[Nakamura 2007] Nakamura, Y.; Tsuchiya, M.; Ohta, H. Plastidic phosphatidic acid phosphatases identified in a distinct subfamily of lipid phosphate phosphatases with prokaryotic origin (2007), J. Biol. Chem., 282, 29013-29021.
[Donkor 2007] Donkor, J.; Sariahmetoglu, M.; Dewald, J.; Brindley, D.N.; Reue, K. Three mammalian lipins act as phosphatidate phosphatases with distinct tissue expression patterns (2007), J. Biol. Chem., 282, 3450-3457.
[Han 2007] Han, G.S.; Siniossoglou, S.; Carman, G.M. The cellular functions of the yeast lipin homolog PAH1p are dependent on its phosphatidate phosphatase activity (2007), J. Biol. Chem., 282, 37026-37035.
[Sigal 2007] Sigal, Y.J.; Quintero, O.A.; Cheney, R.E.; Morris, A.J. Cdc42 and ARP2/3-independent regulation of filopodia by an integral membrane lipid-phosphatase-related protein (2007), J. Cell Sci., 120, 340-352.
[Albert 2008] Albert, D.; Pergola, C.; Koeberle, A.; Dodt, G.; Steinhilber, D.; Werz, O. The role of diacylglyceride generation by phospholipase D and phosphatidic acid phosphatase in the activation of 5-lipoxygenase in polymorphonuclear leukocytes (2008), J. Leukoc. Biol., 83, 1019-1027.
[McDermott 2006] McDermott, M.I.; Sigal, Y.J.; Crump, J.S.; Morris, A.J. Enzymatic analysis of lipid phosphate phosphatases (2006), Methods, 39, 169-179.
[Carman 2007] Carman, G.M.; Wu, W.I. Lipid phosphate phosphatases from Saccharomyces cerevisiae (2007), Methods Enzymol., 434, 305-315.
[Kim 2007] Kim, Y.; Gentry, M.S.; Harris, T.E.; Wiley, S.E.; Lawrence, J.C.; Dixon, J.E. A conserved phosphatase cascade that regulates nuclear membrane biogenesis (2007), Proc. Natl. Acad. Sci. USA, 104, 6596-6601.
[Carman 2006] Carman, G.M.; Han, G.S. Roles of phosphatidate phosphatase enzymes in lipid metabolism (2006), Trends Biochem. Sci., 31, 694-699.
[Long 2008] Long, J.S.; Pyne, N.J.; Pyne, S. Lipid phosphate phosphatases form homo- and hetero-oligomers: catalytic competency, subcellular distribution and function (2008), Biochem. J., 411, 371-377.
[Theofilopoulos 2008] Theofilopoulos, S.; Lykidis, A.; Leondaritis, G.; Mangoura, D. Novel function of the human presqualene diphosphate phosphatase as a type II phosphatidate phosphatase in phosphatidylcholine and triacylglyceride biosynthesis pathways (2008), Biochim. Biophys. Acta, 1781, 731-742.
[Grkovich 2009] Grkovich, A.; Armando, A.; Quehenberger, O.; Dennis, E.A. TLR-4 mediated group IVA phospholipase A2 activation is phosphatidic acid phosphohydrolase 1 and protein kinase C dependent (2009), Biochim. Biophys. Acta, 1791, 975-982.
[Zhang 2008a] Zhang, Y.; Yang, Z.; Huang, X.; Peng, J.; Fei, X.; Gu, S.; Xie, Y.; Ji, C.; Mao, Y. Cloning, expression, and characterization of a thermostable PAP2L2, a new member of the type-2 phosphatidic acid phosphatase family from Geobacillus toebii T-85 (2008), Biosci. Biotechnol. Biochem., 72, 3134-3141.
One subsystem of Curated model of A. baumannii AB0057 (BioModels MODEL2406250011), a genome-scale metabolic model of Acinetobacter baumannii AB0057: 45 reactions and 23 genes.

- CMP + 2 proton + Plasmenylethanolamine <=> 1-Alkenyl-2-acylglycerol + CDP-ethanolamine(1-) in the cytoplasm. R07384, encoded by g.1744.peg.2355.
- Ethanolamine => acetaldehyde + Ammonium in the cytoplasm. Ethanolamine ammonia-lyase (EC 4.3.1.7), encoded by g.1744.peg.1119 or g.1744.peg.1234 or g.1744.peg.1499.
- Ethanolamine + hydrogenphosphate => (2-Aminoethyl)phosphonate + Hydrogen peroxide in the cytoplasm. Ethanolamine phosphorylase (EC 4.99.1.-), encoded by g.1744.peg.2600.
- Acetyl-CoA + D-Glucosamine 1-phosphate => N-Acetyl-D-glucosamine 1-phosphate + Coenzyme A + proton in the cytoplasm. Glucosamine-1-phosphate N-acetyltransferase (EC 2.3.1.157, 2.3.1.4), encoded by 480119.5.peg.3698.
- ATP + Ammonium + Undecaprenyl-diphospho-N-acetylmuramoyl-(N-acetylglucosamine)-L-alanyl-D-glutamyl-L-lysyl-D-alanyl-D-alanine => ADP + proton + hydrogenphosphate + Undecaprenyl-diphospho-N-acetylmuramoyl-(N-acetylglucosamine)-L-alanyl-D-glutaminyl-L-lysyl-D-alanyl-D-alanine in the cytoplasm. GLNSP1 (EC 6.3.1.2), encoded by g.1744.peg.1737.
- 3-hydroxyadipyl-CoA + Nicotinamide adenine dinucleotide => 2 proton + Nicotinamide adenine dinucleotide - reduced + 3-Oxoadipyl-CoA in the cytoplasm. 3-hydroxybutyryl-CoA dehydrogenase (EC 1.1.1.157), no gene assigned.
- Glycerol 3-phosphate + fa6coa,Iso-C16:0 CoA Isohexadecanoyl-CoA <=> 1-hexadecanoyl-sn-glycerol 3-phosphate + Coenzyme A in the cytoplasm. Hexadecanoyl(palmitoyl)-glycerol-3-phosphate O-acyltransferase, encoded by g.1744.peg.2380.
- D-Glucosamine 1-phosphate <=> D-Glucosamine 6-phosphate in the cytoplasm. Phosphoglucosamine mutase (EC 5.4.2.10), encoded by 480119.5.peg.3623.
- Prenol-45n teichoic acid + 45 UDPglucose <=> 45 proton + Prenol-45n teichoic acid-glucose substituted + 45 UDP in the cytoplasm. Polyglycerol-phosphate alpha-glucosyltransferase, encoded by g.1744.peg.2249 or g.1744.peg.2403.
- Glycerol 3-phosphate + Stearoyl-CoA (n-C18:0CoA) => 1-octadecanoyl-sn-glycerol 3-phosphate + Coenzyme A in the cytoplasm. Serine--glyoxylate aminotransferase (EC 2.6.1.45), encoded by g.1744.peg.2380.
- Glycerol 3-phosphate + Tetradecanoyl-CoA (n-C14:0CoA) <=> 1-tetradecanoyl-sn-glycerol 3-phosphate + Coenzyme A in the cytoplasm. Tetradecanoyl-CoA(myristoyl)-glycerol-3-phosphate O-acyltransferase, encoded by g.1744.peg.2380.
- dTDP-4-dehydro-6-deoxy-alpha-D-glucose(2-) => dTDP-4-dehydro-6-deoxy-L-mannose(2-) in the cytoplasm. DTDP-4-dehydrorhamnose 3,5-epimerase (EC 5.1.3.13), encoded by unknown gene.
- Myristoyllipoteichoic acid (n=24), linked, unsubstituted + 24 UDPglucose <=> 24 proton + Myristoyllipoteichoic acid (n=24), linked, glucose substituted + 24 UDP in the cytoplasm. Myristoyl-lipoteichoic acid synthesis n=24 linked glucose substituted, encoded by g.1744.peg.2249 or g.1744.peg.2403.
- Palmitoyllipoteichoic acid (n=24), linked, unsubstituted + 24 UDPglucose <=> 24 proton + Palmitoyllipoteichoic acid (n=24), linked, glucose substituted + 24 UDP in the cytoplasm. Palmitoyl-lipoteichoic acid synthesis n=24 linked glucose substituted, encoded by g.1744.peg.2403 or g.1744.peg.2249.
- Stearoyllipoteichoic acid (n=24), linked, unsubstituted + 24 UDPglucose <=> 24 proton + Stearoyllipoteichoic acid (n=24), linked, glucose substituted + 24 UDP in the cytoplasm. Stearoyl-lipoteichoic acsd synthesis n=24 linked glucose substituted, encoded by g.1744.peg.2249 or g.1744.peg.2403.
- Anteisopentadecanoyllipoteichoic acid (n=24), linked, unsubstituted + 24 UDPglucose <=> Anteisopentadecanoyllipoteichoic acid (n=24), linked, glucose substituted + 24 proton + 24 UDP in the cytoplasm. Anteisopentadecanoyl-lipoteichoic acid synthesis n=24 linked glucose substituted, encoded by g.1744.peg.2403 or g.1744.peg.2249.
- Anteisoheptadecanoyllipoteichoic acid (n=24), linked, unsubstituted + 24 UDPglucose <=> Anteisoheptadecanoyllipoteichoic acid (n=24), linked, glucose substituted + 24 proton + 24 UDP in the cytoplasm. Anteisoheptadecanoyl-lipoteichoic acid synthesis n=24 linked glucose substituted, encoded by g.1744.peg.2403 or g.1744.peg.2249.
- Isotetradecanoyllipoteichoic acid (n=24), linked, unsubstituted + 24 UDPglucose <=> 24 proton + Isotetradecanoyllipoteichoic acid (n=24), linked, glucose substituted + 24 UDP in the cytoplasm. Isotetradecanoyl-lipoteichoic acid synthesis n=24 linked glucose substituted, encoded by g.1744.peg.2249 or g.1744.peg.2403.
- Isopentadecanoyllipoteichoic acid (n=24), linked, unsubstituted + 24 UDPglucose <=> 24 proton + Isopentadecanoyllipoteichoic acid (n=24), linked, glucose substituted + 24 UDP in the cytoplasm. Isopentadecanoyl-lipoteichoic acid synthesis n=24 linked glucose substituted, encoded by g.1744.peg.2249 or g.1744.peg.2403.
________________
Exercise brief => Repeat exactly, please, each line from the beginning of the data through the line with "[Albert 2008] Albert, D.;" in it, and only those lines.

Answer section =>
[Nakamura 2007] Nakamura, Y.; Tsuchiya, M.; Ohta, H. Plastidic phosphatidic acid phosphatases identified in a distinct subfamily of lipid phosphate phosphatases with prokaryotic origin (2007), J. Biol. Chem., 282, 29013-29021.
[Donkor 2007] Donkor, J.; Sariahmetoglu, M.; Dewald, J.; Brindley, D.N.; Reue, K. Three mammalian lipins act as phosphatidate phosphatases with distinct tissue expression patterns (2007), J. Biol. Chem., 282, 3450-3457.
[Han 2007] Han, G.S.; Siniossoglou, S.; Carman, G.M. The cellular functions of the yeast lipin homolog PAH1p are dependent on its phosphatidate phosphatase activity (2007), J. Biol. Chem., 282, 37026-37035.
[Sigal 2007] Sigal, Y.J.; Quintero, O.A.; Cheney, R.E.; Morris, A.J. Cdc42 and ARP2/3-independent regulation of filopodia by an integral membrane lipid-phosphatase-related protein (2007), J. Cell Sci., 120, 340-352.
[Albert 2008] Albert, D.; Pergola, C.; Koeberle, A.; Dodt, G.; Steinhilber, D.; Werz, O. The role of diacylglyceride generation by phospholipase D and phosphatidic acid phosphatase in the activation of 5-lipoxygenase in polymorphonuclear leukocytes (2008), J. Leukoc. Biol., 83, 1019-1027.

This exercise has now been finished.